FLSA Exempt Test

Employees must take the FLSA Exempt Test in order to qualify for exemption under FLSA. An employee must be able to meet certain tests as to their job duties and be paid on a salaried basis at no less than $913 a week. Employees must also meet the duties test to be considered as exempt. Job titles do not determine exempted status.

Exclusions from FLSA coverage

Certain jobs may have a complete exclusion from coverage under the overtime rules of the FLSA. There are two types of complete exclusion, and some jobs are specifically excluded from the statute. Another kind of exclusion regards jobs that are governed by another specific federal labor law. If that job is governed by a specific labor law, the FLSA does not apply.

Exempt or Nonexempt

Employees whose jobs are covered by the FLSA are exempt or nonexempt. Most employees are considered nonexempt based on what they are paid, how they are paid, and the type of work they do. A nonexempt employee must be paid minimum wage and overtime pay for any hours worked beyond 40 hours in a single week. Overtime pay is one and a half times the employee's regular hourly rate. A nonexempt employee that is treated as exempt in that they're off the clock hours are not properly recorded and compensated has the right to file an overtime claim with the FSLA.

Salary Basis Test

An employee is considered paid on a salary basis if they have a guaranteed minimum amount of money they are paid when they perform their job duties. Base pay cannot be reduced if an employee performs less work than normal or the quality or quantity of their work suffers for various reasons. An employer can dock the base pay for disciplinary suspensions, personal leave, sick leave, and any other leave the employee may have taken. None of these salary reductions change the status of an exempt employee.

The Duties Test

An employee who can meet the salary level and salary basis tests is considered exempt only if they also perform exempt job duties. Exemptions are typically limited to employees who perform at a high level of work. They fall into three categories that include:

  • Executive
  • Professional
  • Administrative

Exempt Executive Job Duties

Job duties are considered exempt executive job duties if the employee regularly supervises two or more employees and also has management as the primary duty of the position. They may have input into the job status of other employees such as hiring, assignments, termination, or promotions. Someone who is just a supervisor and has little to no oversight of employees is not considered exempt.

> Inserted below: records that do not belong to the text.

One subsystem of Path2Models BMID000000140326, a genome-scale metabolic model of Kosmotoga olearia (strain TBF 19.5.1): 3 reactions and 4 genes.
The model assigns no subsystems; reactions are grouped by the KEGG pathway of their KEGG reaction. Arrows are two-way because the pipeline did not curate directions.

1. D-Ribulose-5-phosphate 3-epimerase, EC 5.1.3.1
   D-xylulose 5-phosphate(2-) ⇌ D-ribulose 5-phosphate(2-)  (intracellular)
   Genes: Kole_1941 or MetaCyc_GHRV_1992_MONOMER

2. ATP:D-xylulose 5-phosphotransferase, EC 2.7.1.17
   H(+) + D-xylulose 5-phosphate(2-) + ADP ⇌ ATP + D-Xylulose  (intracellular)
   Genes: Kole_0162

3. UDP-glucose:NAD+ 6-oxidoreductase, EC 1.1.1.22
   H2O + UDP-D-glucose(2-) + 2 NAD(+) ⇌ 3 H(+) + 2 NADH(2-) + UDP-alpha-D-glucuronate(3-)  (intracellular)
   Genes: MetaCyc_GHRV_1678_MONOMER

Subsystem: Pentose and glucuronate interconversions
capsaicin biosynthesis
1. RXN-8926 (rxn25238_c)
   Isobutyryl-CoA + 3 H2O + H+ + 2 Malonyl-acyl-carrierprotein- <-> (E)-8-methyl-6-nonenoate + 4 O2 + CoA + 2 ACP  (cytosol)
2. rxn41088_c
   9 NADPH + 8 H+ + Isobutyryl-CoA + 2 Malonyl-acyl-carrierprotein- <-> 5 H2O + 9 NADP + CoA + 2 ACP + (E)-8-methyl-6-nonenoate  (cytosol)

1,3-propanediol biosynthesis (engineered)
1. D-glucose transport in via proton symport (rxn05573_c)
   D-Glucose [extracellular] + H+ [extracellular] <-> D-Glucose [cytosol] + H+ [cytosol]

Exempt Administrative Job Duties

A special rule for business owners involves an employee who owns at least 20 percent equity interest in the business in which they are employed, regardless of the type of business organization and who is active in its management. This person is considered a true exempt executive.

The employee's main job must include the performance of duties that include non-manual work that relates to the management or general business operations of the employer or the customers of the employer to qualify for this exemption. It's designed for high-level employees whose primary job duties are to keep the business in operation. Some examples of included titles position include:

  • Human Resources
  • payroll and Finance
  • Records Maintenance
  • Tax and Accounting
  • Quality Control
  • Public Relations

Exempt Professional Job Duties

Professionally exempt includes people who work in fields that are primarily intellectual, have specialized education, and requires the exercise of discretion and judgment. They must have an education that extends beyond high school and college in fields that are different from mechanical arts or skilled trades. An advanced degree is not necessary if the employee has attained a similar level of education through other means such as on the job training and experience.

Rights of Exempt Employees

An exempt employee has almost no rights at all under the overtime rules of the FSLA. The only thing an exempt employee is entitled to under FLSA is receiving the full amount of the base salary in any work period in which they are performing their work duties. The FLSA does not stop an employer from requiring an exempt employee to clock in or make up lost time due to absence. Exempted employees may have rights under other laws than the FSLA through other laws, employment policies, or contracts.